One thing to consider is that anything ten years ago is half a lifetime for the new capitalist system. The situation is changing rapidly in Poland. I rode a night train from Berlin to Gdynia last summer and the third person is our compartment was very wary of us because of "old times". She locked the door and was very concerned for safety. The trains we rode on were very nice and they are making high speed upgrades all around the route.
The biggest problems we had were the delays due to construction for the upgrades. I made all reservations while in Poland at travel agents.
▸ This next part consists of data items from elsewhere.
Possible Homo sapiens genes, matched automatically to the figure's text: FBXO8, SARDH, SRL, NR1I2, SAT1

Caption: Sketch of the design pathway that includes scaffold hopping •, pruning of molecular moieties •, and interchange of bio‐isosteres •.
Paper: Structure‐Activity‐Relationship‐Aided Design and Synthesis of xCT Antiporter Inhibitors. Davide Cirillo, et al. ChemMedChem. 2021 Sep 6;16(17):2650-2668. PMC8518981, F2
Pathway figure: Structure‐Activity‐Relationship‐Aided Design and Synthesis of xCT Antiporter Inhibitors
   effectors: phosphorylation of cheA is stimulated by interaction with the complex of deaminated mcpC-cheD [PMID 22931217]; the kinase activity of cheA is activated by chemoreceptors bound to cheD [PMID 23226535]
   modification: autophosphorylation on a His residue
   localization: membrane (according to UniProt); localizes to the cell poles [PMID 21098025]
- citS (BSU_07580): regulation of citrate uptake
   product: two-component sensor kinase
   reaction: autophosphorylation, phosphorylation of citT; ATP + protein L-histidine => ADP + protein N-phospho-L-histidine (according to UniProt)
   effectors: activity may be controlled by interaction with yflP [PMID 14499931]
   modification: autophosphorylation on a His residue
   localization: cell membrane (Heterogeneous) [PMID 16479537]
- comP (BSU_31690): regulation of genetic competence and quorum sensing
   product: two-component sensor kinase
   reaction: autophosphorylation; phosphorylation of comA when bound to comX; ATP + protein L-histidine => ADP + protein N-phospho-L-histidine (according to UniProt)
   effectors: comX (extracellular)
   modification: autophosphorylation on a His residue
   localization: cell membrane [PMID 18763711]
- cssS (BSU_33020): control of cellular responses to protein secretion stress
   product: two-component sensor kinase
   reaction: autophosphorylation, phosphorylation of cssR; ATP + protein L-histidine => ADP + protein N-phospho-L-histidine (according to UniProt)
   effectors: the extracellular loop domain is required for signal perception [PMID 22307758]
   modification: autophosphorylation on a His residue
   localization: cell membrane (according to Swiss-Prot); localized primarily at the division septum but also found in a punctate pattern with lower intensity throughout the cell cylinder [PMID 22307758]
- dctS (BSU_04450): regulation of the dctS-dctR-dctP operon
   product: two-component sensor kinase
   reaction: autophosphorylation, phosphorylation of dctR; ATP + protein L-histidine => ADP + protein N-phospho-L-histidine (according to UniProt)
   effectors: dctB and dctP act as co-sensors with dctS [PMID 24375102]
   modification: autophosphorylation on a His residue
   localization: cell membrane (according to Swiss-Prot)
- degS (BSU_35500): regulation of degradative enzyme and genetic competence
   product: two-component sensor kinase
   reaction: autophosphorylation, autodephosphorylation, phosphorylation of degU on Asp-56 [PMID 1901568]; ATP + protein L-histidine => ADP + protein N-phospho-L-histidine (according to UniProt)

The train station ticketing agents were not willing or able to communicate.
I would be wary of tight connections, especially on long trips. We lost 20 minutes on our 10 hour journey from Krakow to Berlin and almost missed the connection. Best of luck.
Go from Lódz to Warszawa and take the train from there to Wien. I think there is a night train as well. Its probably your best choice not to have to make too many connections.
Sleeping cars and couchettes are great on the night trains, just be sure to book them in advance. Train stations in every major city have an InterCity office where you can find English speaking employees. Make sure you get on the EXACT train you bought the ticket for and you will not have any problems with the conductors telling you that you need a different ticket.
Some of the trains are older, some are newer. On Euro trains and InterCity trains (the newer nicer ones) you do get a free drink and a biscuit. The next level of quality down would be the TLK pospieszny trains - most are still just fine. Do not take the osobowy train unless you absolutely must - these are the oldest and cheapest, and they stop every other kilometer or so it seems!
I've not heard of people having bad experiences unless they bought the wrong ticket. Of course, sometimes things go wrong - once this winter the heat in my compartment didnt work, but you can almost always get up and move.
Personally I would prefer the train to WizzAir- much more likely to run into extra fees or cancellations there!